One subsystem of 28188.26 (emmamglass/PATHGENN), a genome-scale metabolic model of Capnocytophaga canimorsus: 13 reactions and 19 genes.
The model file names no subsystems; reactions are grouped by the subsystem or pathway that their identifiers have in BiGG, VMH, KEGG or MetaCyc.

- L-Alanine + H2O + NAD <-> NADH + NH3 + Pyruvate + H+ in the cytosol. L-Alanine:NAD+ oxidoreductase (deaminating) (EC 1.4.1.1), encoded by ccm:Ccan_10830 or ccm:Ccan_23990.
- 1-Pyrroline-5-carboxylate + 2 H2O + NADP <-> NADPH + L-Glutamate + H+ in the cytosol. (S)-1-Pyrroline-5-Carboxylate:Nadp+ Oxidoreductase (EC 1.5.1.12), encoded by ccyn:CGC48_08160 or lbo:LBWT_7910.
- L-Glutamate + ATP + NH3 -> L-Glutamine + ADP + Phosphate + H+ in the cytosol. Glutamate-Ammonia Ligase (EC 6.3.1.2), encoded by ccm:Ccan_06510.
- H2O + L-Glutamine -> NH3 + L-Glutamate in the cytosol. GLUN (EC 3.5.1.2, 3.5.1.38, 6.3.5.4), encoded by haxi:HAALTHF_04080n or ccm:Ccan_04690 or ccm:Ccan_06250.
- 2 H2O + NAD + 1-Pyrroline-5-carboxylate <-> NADH + L-Glutamate + H+ in the cytosol. 1-Pyrroline-5-Carboxylate Dehydrogenase (EC 1.5.1.12), encoded by ccyn:CGC48_08160 or lbo:LBWT_7910.
- 2-Oxoglutarate + L-Aspartate <-> L-Glutamate + Oxaloacetate in the cytosol. 2-oxoglutarate-glutamate aminotransferase (EC 2.6.1.1), encoded by ccm:Ccan_18440 or ccm:Ccan_13360 or pmut:DPM13_18890.
- H2O + NAD + L-Glutamate <-> NADH + NH3 + 2-Oxoglutarate + H+ in the cytosol. L-Glutamate:NAD+ oxidoreductase (deaminating) (EC 1.4.1.2, 1.4.1.3, 1.4.1.4), encoded by ccm:Ccan_06520.
- 2-Oxoglutaramate + H2O <-> NH3 + 2-Oxoglutarate in the cytosol. 2-Oxoglutaramate amidohydrolase (EC 3.5.1.-, 3.5.1.111, 3.5.1.3), encoded by hgn:E6W36_08880.
- H2O + NADP + L-Glutamate <-> NADPH + NH3 + 2-Oxoglutarate + H+ in the cytosol. Glutamate Dehydrogenase 2 (EC 1.4.1.3, 1.4.1.4), encoded by ccm:Ccan_06520.
- 2-Oxosuccinamate + H2O <-> NH3 + Oxaloacetate in the cytosol. 2-Oxosuccinamate amidohydrolase (EC 3.5.1.-, 3.5.1.3), encoded by hgn:E6W36_08880.
- L-Asparagine + H2O -> L-Aspartate + NH3 in the cytosol. ASNN (EC 3.5.1.1, 3.5.1.38), encoded by fpj:LA02_1862 or ftn:FTN_0588 or ccm:Ccan_00390 or ccm:Ccan_15200.
- L-Aspartate <-> NH3 + Fumarate in the cytosol. L-Aspartate ammonia-lyase (EC 3.5.1.38, 4.3.1.1), encoded by ccm:Ccan_03540.
- ATP + NH3 + L-Aspartate -> PPi + AMP + 2 H+ + L-Asparagine in the cytosol. L-Aspartate:ammonia ligase (AMP-forming) (EC 6.3.1.1, 6.3.5.4), encoded by ccm:Ccan_13820.

Subsystem: Alanine, aspartate and glutamate metabolism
###
What needs to be done
When the line with "- L-Aspartate <->" is reached in the data above, start copying there, and copy each line exactly until the line with "- ATP + NH3" has been copied; copy nothing else.

Solution
- L-Aspartate <-> NH3 + Fumarate in the cytosol. L-Aspartate ammonia-lyase (EC 3.5.1.38, 4.3.1.1), encoded by ccm:Ccan_03540.
- ATP + NH3 + L-Aspartate -> PPi + AMP + 2 H+ + L-Asparagine in the cytosol. L-Aspartate:ammonia ligase (AMP-forming) (EC 6.3.1.1, 6.3.5.4), encoded by ccm:Ccan_13820.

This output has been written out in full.